Sally might have screamed and gone right on screaming—if she had been a different kind of woman. On seeing her husband lying dead her impulse might have been to throw herself down beside him, give way to her grief in a wild fit of sobbing.
But where there was no grief there could be no sobbing ...
One thing only she did before she left. She unloosed the collar of the unmoving form on the floor and looked for the small brown mole she did not really expect to find.
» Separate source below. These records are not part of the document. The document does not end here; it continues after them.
One subsystem of SRR9205911.asm1 (Gibbons-Lab/2021_microbiome_course_data), a genome-scale metabolic model of an organism or community that the file does not name: 66 reactions and 2 genes.
The model file names no subsystems; reactions are grouped by the subsystem or pathway that their identifiers have in BiGG, VMH, KEGG or MetaCyc.

1. D Glycerate 2 phosphate transport via diffusion extracellular to periplasm
   D-Glycerate 2-phosphate [extracellular space] <-> D-Glycerate 2-phosphate [periplasm]

2. 3AMP transport via diffusion (extracellular to periplasm)
   3 AMP [extracellular space] <-> 3 AMP [periplasm]

3. 3CMP transport via diffusion (extracellular to periplasm)
   3 CMP [extracellular space] <-> 3 CMP [periplasm]

4. 3GMP transport via diffusion (extracellular to periplasm)
   Guanosine 3 phosphate [extracellular space] <-> Guanosine 3 phosphate [periplasm]

5. 3 Phospho D glycerate transport via diffusion extracellular to periplasm
   3-Phospho-D-glycerate [extracellular space] <-> 3-Phospho-D-glycerate [periplasm]

6. 3UMP transport via diffusion (extracellular to periplasm)
   3 UMP [extracellular space] <-> 3 UMP [periplasm]

7. N-Acetyl-D-glucosamine transport via diffusion (extracellular to periplasm)
   N-Acetyl-D-glucosamine [extracellular space] <-> N-Acetyl-D-glucosamine [periplasm]

8. L-alanine transport via diffusion (extracellular to periplasm)
   L-Alanine [extracellular space] <-> L-Alanine [periplasm]

9. GlcNAc-anhMurNAc transport via diffusion (extracellular to periplasm)
   N-Acetyl-D-glucosamine(anhydrous)N-Acetylmuramic acid [extracellular space] <-> N-Acetyl-D-glucosamine(anhydrous)N-Acetylmuramic acid [periplasm]

10. L-asparagine transport via diffusion (extracellular to periplasm)
   L-Asparagine [extracellular space] <-> L-Asparagine [periplasm]

11. Cadmium (Cd+2) transport via diffusion (extracellular to periplasm)
   Cadmium [extracellular space] <-> Cadmium [periplasm]

12. Choline transport via diffusion (extracellular to periplasm)
   Choline [extracellular space] <-> Choline [periplasm]

13. Cellobiose transport transport via diffusion extracellular to periplasm
   Cellobiose [extracellular space] <-> Cellobiose [periplasm]

14. Chloramphenicol transport via diffusion (extracellular to periplasm)
   Chloramphenicol [extracellular space] <-> Chloramphenicol [periplasm]

15. CO2 transport via diffusion (extracellular to periplasm)
   CO2 [extracellular space] <-> CO2 [periplasm]
   Genes: spontaneous

16. Decanoate transport via diffusion (extracellular to periplasm)
   Decanoate (n-C10:0) [extracellular space] <-> Decanoate (n-C10:0) [periplasm]

17. Deoxyguanosine transport via diffusion (extracellular to periplasm)
   Deoxyguanosine [extracellular space] <-> Deoxyguanosine [periplasm]

18. Deoxyinosine transport via diffusion (extracellular to periplasm)
   Deoxyinosine [extracellular space] <-> Deoxyinosine [periplasm]

19. Doxorubicin transport via diffusion (extracellular to periplasm)
   Doxorubicin [extracellular space] <-> Doxorubicin [periplasm]

20. Fructose 6-phosphate transport via diffusion (extracellular to periplasm)
   D-Fructose 6-phosphate [extracellular space] <-> D-Fructose 6-phosphate [periplasm]

21. Iron (II) transport via diffusion (extracellular to periplasm)
   Fe2+ [extracellular space] <-> Fe2+ [periplasm]
   Genes: k141_49_44

22. D-fructose transport via diffusion (extracellular to periplasm)
   D-Fructose [extracellular space] <-> D-Fructose [periplasm]

23. Fusidic acid transport via diffusion (extracellular to periplasm)
   Fusidic acid [extracellular space] <-> Fusidic acid [periplasm]

24. Glucose 6-phosphate transport via diffusion (extracellular to periplasm)
   D-Glucose 6-phosphate [extracellular space] <-> D-Glucose 6-phosphate [periplasm]

25. Beta D-galactose transport via diffusion (extracellular to periplasm)
   Beta D-Galactose [extracellular space] <-> Beta D-Galactose [periplasm]

26. D-galactose transport via diffusion (extracellular to periplasm)
   D-Galactose [extracellular space] <-> D-Galactose [periplasm]

27. D-glucosamine 6-phosphate transport via diffusion (extracellular to periplasm)
   D-Glucosamine 6-phosphate [extracellular space] <-> D-Glucosamine 6-phosphate [periplasm]

28. D-glucuronat transport via diffusion (extracellular to periplasm)
   D-Glucuronate [extracellular space] <-> D-Glucuronate [periplasm]

29. L-glutamine transport via diffusion (extracellular to periplasm)
   L-Glutamine [extracellular space] <-> L-Glutamine [periplasm]

30. Glycine betaine transport via diffusion (extracellular to periplasm)
   Glycine betaine [extracellular space] <-> Glycine betaine [periplasm]

31. Glycine transport via diffusion (extracellular to periplasm)
   Glycine [extracellular space] <-> Glycine [periplasm]

32. Hydrogen peroxide transport via diffusion (external)
   Hydrogen peroxide [extracellular space] <-> Hydrogen peroxide [periplasm]
   Genes: spontaneous

33. H2O transport via diffusion (extracellular to periplasm)
   H2O [extracellular space] <-> H2O [periplasm]
   Genes: spontaneous

34. Hexanoate transport via diffusion (extracellular to periplasm)
   Hexanoate (n-C6:0) [extracellular space] <-> Hexanoate (n-C6:0) [periplasm]

35. L-isoleucine transport via diffusion (extracellular to periplasm)
   L-Isoleucine [extracellular space] <-> L-Isoleucine [periplasm]

36. Indole transport via diffusion (extracellular to periplasm)
   Indole [extracellular space] <-> Indole [periplasm]

37. L-alanyl-L-glutamate transport via diffusion (extracellular to periplasm)
   L-alanine-L-glutamate [extracellular space] <-> L-alanine-L-glutamate [periplasm]

38. L-leucine transport via diffusion (extracellular to periplasm)
   L-Leucine [extracellular space] <-> L-Leucine [periplasm]

39. L-lysine transport via diffusion (extracellular to periplasm)
   L-Lysine [extracellular space] <-> L-Lysine [periplasm]

40. L-Lyxose transport via diffusion (extracellular to periplasm)
   L-Lyxose [extracellular space] <-> L-Lyxose [periplasm]

41. Mannose 6-phosphate transport via diffusion (extracellular to periplasm)
   D-Mannose 6-phosphate [extracellular space] <-> D-Mannose 6-phosphate [periplasm]

42. Methanol transport via diffusion (extracellular to periplasm)
   Methanol [extracellular space] <-> Methanol [periplasm]
   Genes: spontaneous

43. L-methionine transport via diffusion (extracellular to periplasm)
   L-Methionine [extracellular space] <-> L-Methionine [periplasm]

44. Magnesium (Mg+2) transport via diffusion (extracellular to periplasm)
   Magnesium [extracellular space] <-> Magnesium [periplasm]

45. Mannitol transport via diffusion (extracellular to periplasm)
   D-Mannitol [extracellular space] <-> D-Mannitol [periplasm]

46. Nitrious oxide transport via diffusion (extracellular to periplasm)
   Nitrous oxide [extracellular space] <-> Nitrous oxide [periplasm]

47. Ammonia transport via diffusion (extracellular to periplasm)
   Ammonium [extracellular space] <-> Ammonium [periplasm]
   Genes: spontaneous

48. Oxygen transport via diffusion (extracellular to periplasm)
   O2 [extracellular space] <-> O2 [periplasm]
   Genes: spontaneous

49. Octanoate transport via diffusion (extracellular to periplasm)
   Octanoate (n-C8:0) [extracellular space] <-> Octanoate (n-C8:0) [periplasm]

50. Phenethylacetaldehyde transport via diffusion (extracellular to periplasm)
   Phenylacetaldehyde [extracellular space] <-> Phenylacetaldehyde [periplasm]

51. Phenethylamine transport via diffusion (extracellular to periplasm)
   Phenethylamine [extracellular space] <-> Phenethylamine [periplasm]

52. Phosphoenolpyruvate transport via diffusion extracellular to periplasm
   Phosphoenolpyruvate [extracellular space] <-> Phosphoenolpyruvate [periplasm]

53. Phosphonate transport via diffusion (extracellular to periplasm)
   Phosphonate [extracellular space] <-> Phosphonate [periplasm]

54. L-Prolinylglycine transport via diffusion (extracellular to periplasm)
   L-Prolinylglycine [extracellular space] <-> L-Prolinylglycine [periplasm]

55. Phospho-L-serine transport via diffusion (extracellular to periplasm)
   O-Phospho-L-serine [extracellular space] <-> O-Phospho-L-serine [periplasm]

56. Putrescine transport via diffusion (extracellular to periplasm)
   Putrescine [extracellular space] <-> Putrescine [periplasm]

57. L-rhamnose transport via diffusion (extracellular to periplasm)
   L-Rhamnose [extracellular space] <-> L-Rhamnose [periplasm]

58. Sulfate transport via diffusion (extracellular to periplasm)
   Sulfate [extracellular space] <-> Sulfate [periplasm]
   Genes: k141_51_6

59. Spermidine transport via diffusion (extracellular to periplasm)
   Spermidine [extracellular space] <-> Spermidine [periplasm]

60. Thymidine transport via diffusion (extracellular to periplasm)
   Thymidine [extracellular space] <-> Thymidine [periplasm]

61. Phospho-L-threonine transport via diffusion (extracellular to periplasm)
   L-Threonine O-3-phosphate [extracellular space] <-> L-Threonine O-3-phosphate [periplasm]

62. Tetracycline transport via diffusion (extracellular to periplasm)
   Tetracycline [extracellular space] <-> Tetracycline [periplasm]

63. UDPglucose transport via diffusion (extracellular to periplasm)
   UDPglucose [extracellular space] <-> UDPglucose [periplasm]

64. L-valine transport via diffusion (extracellular to periplasm)
   L-Valine [extracellular space] <-> L-Valine [periplasm]

65. Xanthosine transport via diffusion (extracellular to periplasm)
   Xanthosine [extracellular space] <-> Xanthosine [periplasm]

66. D-xylose transport via diffusion (extracellular to periplasm)
   D-Xylose [extracellular space] <-> D-Xylose [periplasm]

Subsystem: Transport, Outer Membrane Porin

The mole she knew to be on her husband's shoulder, high up on the left side.
She had noticed things that made her doubt her sanity; she needed to see the little black mole to reassure her ...
She had noticed the difference in the hair-line, the strange slant of the eyebrows, the crinkly texture of the skin where it should have been smooth ...
Something was wrong ... horribly, weirdly wrong ...
Even the hands of the sprawled form seemed larger and hairier than the hands of her husband. Nevertheless it was important to be sure ...
The absence of the mole clinched it.
Sally crouched beside the body, carefully readjusting the collar. Then she got up and walked out of the office.
Some homecomings are joyful, others cruel. Sitting in the taxi, clenching and unclenching her hands, Sally had no plan that could be called a plan, no hope that was more than a dim flickering in a vast wasteland, bleak and unexplored.